I have permanent murals in Budapest, Hungary, and Rennes, France. It is wonderful to see these projects realized, as they are also collaborations with other artists, which I enjoy. I recently visited the mural in France while lecturing at Rennes. I appreciated that the mural was still there years later and has been enjoyed by many. I have also been an active force in revitalizing my hometown of Granite City, Illinois, using the arts. I have permanent artwork there too; however, the entire downtown district has been positively affected by my efforts to engage the public and restore our once-biggest downtown using art as an economic engine. When I have the opportunity to return to my hometown, I am always delighted to see more art and positive change.

Can you please introduce the „Drawing and Time“ solo show held at Colla Super in Milan this summer?
Drawings and Time: These drawings represent points along timelines that include common facts and known histories, science, collections of stuff describing our shared world, invented fiction, and cultural myths. I am interested in subject matter that compels hope and demonstrates important values. These timelines operate using appropriate laws from science, like „The Law of Superposition,“ which is a way to tell geological time. The older information, which came first in time, is in the foreground, and the newer, more recent information is in the background. This reading can also be flipped, depending on the temporal position of the drawing’s information. Drawing traditions also lends itself to deciphering the timelines. Clarity and overlap are used to create a sense of time through distance, detail, and sharpness. In the end, the drawings frame a narrative of humanity and demonstrate information and ideas that are current and accessible to almost everyone. The drawings include those things we have in common, like origins and collections, or prime examples, and the ideas, hopes, and beliefs we share within myths, religion, science, popular culture, and our idea of place and self.
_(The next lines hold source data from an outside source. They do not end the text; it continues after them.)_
Raman2005 - Mycolic acid pathway of M. tuberculosis (sys-bio/temp-biomodels): genome-scale metabolic model of an organism or community that the file does not name
File MAP.xml in the GitHub repository sys-bio/temp-biomodels.
The mycobacterial cell wall is a distinctive thick layer that protects the tubercle bacillus from general antibiotics and the host’s immune system. Mycolic acids, which are long-chain α-alkyl-β-hydroxy fatty acids, are the major constituents of this protective layer, and their synthesis has been shown to be critical for the survival of M. tuberculosis. This model captures the mycolic acid pathway in M. tuberculosis with 197 metabolites participating in 219 reactions catalysed by 28 proteins. The model helps in rational identification of potential anti-tubercular drug targets.

The model has 249 reactions, 198 metabolites and 28 genes. Metabolites by compartment: cytoplasm 198.
The model file names no subsystems; reactions are grouped by the subsystem or pathway that their identifiers have in BiGG, VMH, KEGG or MetaCyc.

Subsystems (reactions, genes):
- Reactions with no subsystem: 216, 25
- Exchange and demand reactions: 29, 0
- Mycolic acid pathway: 3, 3
- Cofactor and Prosthetic Group Biosynthesis: 1, 1
[Valine/isoleucine biosynthesis, pyruvate => valine / 2-oxobutanoate => isoleucine (module M00019, complete in this genome)]
1. Pyruvate => (S)-2-Acetolactate. (S)-2-Acetolactate + CO2 <=> 2 Pyruvate (R00226, EC 2.2.1.6). Catalysed by acetolactate synthase I/II/III large subunit: 112509320; acetolactate synthase I/III small subunit: 112512854, 112524658.
2. (S)-2-Acetolactate <=> 3-Hydroxy-3-methyl-2-oxobutanoic acid (R05071, EC 1.1.1.86). Catalysed by ketol-acid reductoisomerase: 112522608, 112527289.
3. 3-Hydroxy-3-methyl-2-oxobutanoic acid => (R)-2,3-Dihydroxy-3-methylbutanoate. (R)-2,3-Dihydroxy-3-methylbutanoate + NADP+ <=> 3-Hydroxy-3-methyl-2-oxobutanoic acid + NADPH + H+ (R04440, EC 1.1.1.86). Catalysed by ketol-acid reductoisomerase: 112522608, 112527289.
* Alternative to steps 2-3: (S)-2-Acetolactate => (R)-2,3-Dihydroxy-3-methylbutanoate. (R)-2,3-Dihydroxy-3-methylbutanoate + NADP+ <=> (S)-2-Acetolactate + NADPH + H+ (R04439, EC 1.1.1.86). Catalysed by ketol-acid reductoisomerase: 112522608, 112527289.
4. (R)-2,3-Dihydroxy-3-methylbutanoate => 3-Methyl-2-oxobutanoic acid. (R)-2,3-Dihydroxy-3-methylbutanoate <=> 3-Methyl-2-oxobutanoic acid + H2O (R04441, EC 4.2.1.9). Catalysed by dihydroxy-acid dehydratase: 112521515.
5. 3-Methyl-2-oxobutanoic acid <=> L-Valine. L-Valine + 2-Oxoglutarate <=> 3-Methyl-2-oxobutanoic acid + L-Glutamate (R01214, EC 2.6.1.42). Catalysed by branched-chain amino acid aminotransferase: 112502463, 112503155, 112521467.
6. New starting compound: 2-Oxobutanoate => (S)-2-Aceto-2-hydroxybutanoate. Pyruvate + 2-Oxobutanoate <=> (S)-2-Aceto-2-hydroxybutanoate + CO2 (R08648, EC 2.2.1.6). Catalysed by acetolactate synthase I/II/III large subunit: 112509320; acetolactate synthase I/III small subunit: 112512854, 112524658.
7. (S)-2-Aceto-2-hydroxybutanoate <=> (R)-3-Hydroxy-3-methyl-2-oxopentanoate (R05069, EC 1.1.1.86). Catalysed by ketol-acid reductoisomerase: 112522608, 112527289.
8. (R)-3-Hydroxy-3-methyl-2-oxopentanoate => (R)-2,3-Dihydroxy-3-methylpentanoate. (R)-2,3-Dihydroxy-3-methylpentanoate + NADP+ <=> (R)-3-Hydroxy-3-methyl-2-oxopentanoate + NADPH + H+ (R05068, EC 1.1.1.86). Catalysed by ketol-acid reductoisomerase: 112522608, 112527289.
9. (R)-2,3-Dihydroxy-3-methylpentanoate => (S)-3-Methyl-2-oxopentanoic acid. (R)-2,3-Dihydroxy-3-methylpentanoate <=> (S)-3-Methyl-2-oxopentanoic acid + H2O (R05070, EC 4.2.1.9). Catalysed by dihydroxy-acid dehydratase: 112521515.
10. (S)-3-Methyl-2-oxopentanoic acid <=> L-Isoleucine. L-Isoleucine + 2-Oxoglutarate <=> (S)-3-Methyl-2-oxopentanoic acid + L-Glutamate (R02199, EC 2.6.1.42). Catalysed by branched-chain amino acid aminotransferase: 112502463, 112503155, 112521467.

[Citrate cycle, first carbon oxidation, oxaloacetate => 2-oxoglutarate (module M00010, complete in this genome)]
1. Oxaloacetate + Acetyl-CoA => Citrate. Citrate + CoA <=> Acetyl-CoA + H2O + Oxaloacetate (R00351, EC 2.3.3.1). Catalysed by citrate synthase: 112518954, 112524219.
2. Citrate => Isocitrate. Citrate <=> cis-Aconitate + H2O (R01325, EC 4.2.1.3). Catalysed by aconitate hydratase: LOC112500894 (112500894), LOC112500995 (112500995), LOC112501422 (112501422), LOC112510616 (112510616). Then: Isocitrate <=> cis-Aconitate + H2O (R01900, EC 4.2.1.3). Catalysed by aconitate hydratase: LOC112500894, LOC112500995, LOC112501422, LOC112510616. Alternatively: Citrate <=> Isocitrate (R01324, EC 4.2.1.3). Catalysed by aconitate hydratase: LOC112500894, LOC112500995, LOC112501422, LOC112510616.
3. Isocitrate => 2-Oxoglutarate. Isocitrate + NADP+ <=> Oxalosuccinate + NADPH + H+ (R01899, EC 1.1.1.42). Catalysed by isocitrate dehydrogenase: 112511677, 112511957, 112515246. Then: Oxalosuccinate <=> 2-Oxoglutarate + CO2 (R00268, EC 1.1.1.42). Catalysed by isocitrate dehydrogenase: 112511677, 112511957, 112515246. Alternatively: Isocitrate + NADP+ <=> 2-Oxoglutarate + CO2 + NADPH + H+ (R00267, EC 1.1.1.42). Catalysed by isocitrate dehydrogenase: 112511677, 112511957, 112515246. Alternatively: Isocitrate + NAD+ <=> 2-Oxoglutarate + CO2 + NADH + H+ (R00709, EC 1.1.1.41). Catalysed by isocitrate dehydrogenase (NAD+): 112519639, 112520949, 112521267, 112525164.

Ron Laboray – www.ronlaboray.com


Camilla Boemio is an internationally published author, curator, and member of the AICA (International Arts Critics) and IKT (International) based in Rome. In 2013, Boemio was the co-associate curator of PORTABLE NATION: Disappearance as work in Progress – Approaches to Ecological Romanticism, the Maldives Pavilion at the 55th International art exhibition La Biennale di Venezia. In 2016, Boemio was the curator of Diminished Capacity, the first Nigerian Pavilion at 16th International art exhibition La Biennale di Venezia. Boemio’s recent curatorial projects include her role as co-associate curator at Pera + Flora + Fauna. The Story of Indigenousness and The Ownership of History, an official collateral event at the 59th International art exhibition La Biennale di Venezia, 2022 and she curated several exhibitions for Polo Museale Sapienza at Museo dell’Arte Classica and at MLAC Museo Laboratorio Arte Contemporanea, in Roma. Invitations to speak include the Tate Liverpool, MUSE Science Museum, and the Cambridge Festival 2021, at Crassh, in the UK.